I recently gave three principles to help you negotiate your divorce more effectively with your spouse, one of which was negotiation preparation. What some ways you can prepare yourself for these discussions to maximize your chances of a good outcome?
Negotiation Preparation
1. Assess your personal negotiating skills
Consider similar negotiations you’ve had in the past. Would you benefit from being more assertive? A better listener? Less emotional? Did you express your ideas and concerns clearly and succinctly? Taking a personal inventory in this way can help you make some appropriate adjustments.
2. Consider how you interact with your spouse
What should you do or say to ensure your spouse takes you seriously? You are probably aware of things you say that rub your spouse the wrong way. Can you avoid these topics or approach them differently? Does your spouse feel that you don’t listen to them or understand their point of view? If so, how can you do better at this – even if you don’t agree with them?
3. Identify the issues that will be addressed
Be clear about the subject of the negotiation so that you can think about it in advance. You should clarify this with your mediator well before each session. List the topics in a neutral way such as “decide what to do with our house” rather than “make sure I get the house.”
4. Identify and prioritize your interests
Your interests are the underlying things that are most important to you. In negotiation preparation, it’s good to distinguish between positions that can be taken and underlying interests.
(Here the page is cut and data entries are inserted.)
Organism: Homo sapiens
Category: Metabolic

Summary
A triglyceride (TG, triacylglycerol, TAG, or triacylglyceride) is an ester derived from glycerol and three fatty acids. Triglycerides are the main constituents of body fat in humans and other animals, as well as vegetable fat. They are also present in the blood to enable the bidirectional transference of adipose fat and blood glucose from the liver, and are a major component of human skin oils. (Wikipedia) De novo biosynthesis of triglycerides is also known as the phosphatidic acid pathway, and it is mainly associated with the liver and adipose tissue. All membrane-localized enzymes are coloured dark green in the image. First, dihydroxyacetone phosphate (or glycerone phosphate) from glycolysis is used by the cytosolic enzyme glycerol-3-phosphate dehydrogenase [NAD(+)] to synthesize sn-glycerol 3-phosphate. Second, the mitochondrial outer membrane enzyme glycerol-3-phosphate acyltransferase esterifies an acyl-group to the sn-1 position of sn-glycerol 3-phosphate to form 1-acyl-sn-glycerol 3-phosphate (lysophosphatidic acid or LPA). The next three steps are localized to the endoplasmic reticulum membrane. The enzyme 1-acyl-sn-glycerol-3-phosphate acyltransferase converts LPA into phosphatidic acid (1,2-diacyl-sn-glycerol 3-phosphate) by esterifying an acyl-group to the sn-2 position of the glycerol backbone. Next, magnesium-dependent phosphatidate phosphatase catalyzes the conversion of phosphatidic acid into diacylglycerol. Last, the enzyme diacylglycerol O-acyltransferase synthesizes triacylglycerol from diacylglycerol and a fatty acyl-CoA.

Proteins
Glycerol-3-phosphate acyltransferase 1, mitochondrial (GPAM, Q9HCL2); Glycerol-3-phosphate dehydrogenase [NAD(+)], cytoplasmic (GPD1, P21695); 1-acyl-sn-glycerol-3-phosphate acyltransferase alpha (AGPAT1, Q99943); Diacylglycerol O-acyltransferase 1 (DGAT1, O75907); Phosphatidate phosphatase LPIN1 (LPIN1, Q14693)

Metabolites
Anteisoheptadecanoyl-CoA; Coenzyme A; DG(21:0/17:0/0:0); Dihydroxyacetone phosphate; Glycerol 3-phosphate; Heneicosanoyl-CoA; Heptadecanoyl-CoA; Hydrogen Ion; LPA(21:0/0:0); NAD; NADH; PA(21:0/17:0); Phosphate; TG(21:0/17:0/a-17:0); Water

Steps
1. NADH + Dihydroxyacetone phosphate + Hydrogen Ion => NAD + Glycerol 3-phosphate; enzyme: Glycerol-3-phosphate dehydrogenase [NAD(+)], cytoplasmic (GPD1)
2. Heneicosanoyl-CoA + Glycerol 3-phosphate => Coenzyme A + LPA(21:0/0:0); enzyme: Glycerol-3-phosphate acyltransferase 1, mitochondrial (GPAM)
3. Heptadecanoyl-CoA + LPA(21:0/0:0) => Coenzyme A + PA(21:0/17:0); enzyme: 1-acyl-sn-glycerol-3-phosphate acyltransferase alpha (AGPAT1)
4. PA(21:0/17:0) + Water => DG(21:0/17:0/0:0) + Phosphate; enzyme: Phosphatidate phosphatase LPIN1 (LPIN1)
5. DG(21:0/17:0/0:0) + Anteisoheptadecanoyl-CoA => Coenzyme A + TG(21:0/17:0/a-17:0); enzyme: Diacylglycerol O-acyltransferase 1 (DGAT1)

Linked pathways
Glycolysis via Dihydroxyacetone phosphate

References
PMID 18238778, PMID 21873652, PMID 16214399, PMID 8944226, PMID 24549054, PMID 7772607, PMID 14702039, PMID 17974005

Pathway: De Novo Triacylglycerol Biosynthesis TG(21:0/17:0/a-17:0) (SMP0035401, PW036303)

For example, a position is “I want the Honda Accord.” The underlying interest is probably something like “I need to have a safe and reliable vehicle large enough to transport the children.” Think about what really matters to you. If there are a lot of things, prioritize them. Try to free yourself from set positions so you can be more flexible in your thinking when the negotiations get underway. Knowing your real underlying interests will help you evaluate how well possible options meet your needs.
5. Think about your spouse’s interests
While you shouldn’t assume you completely understand your spouse’s interests, it’s good to consider what they probably are. This can help you take into account both points of view in advance and not just when they arise in the negotiation itself. You may even come up with some settlement ideas that might appeal to your spouse. Negotiation works best if you have some flexibility, are open to the possibility of seeing things in a new way and can step into the other person’s shoes.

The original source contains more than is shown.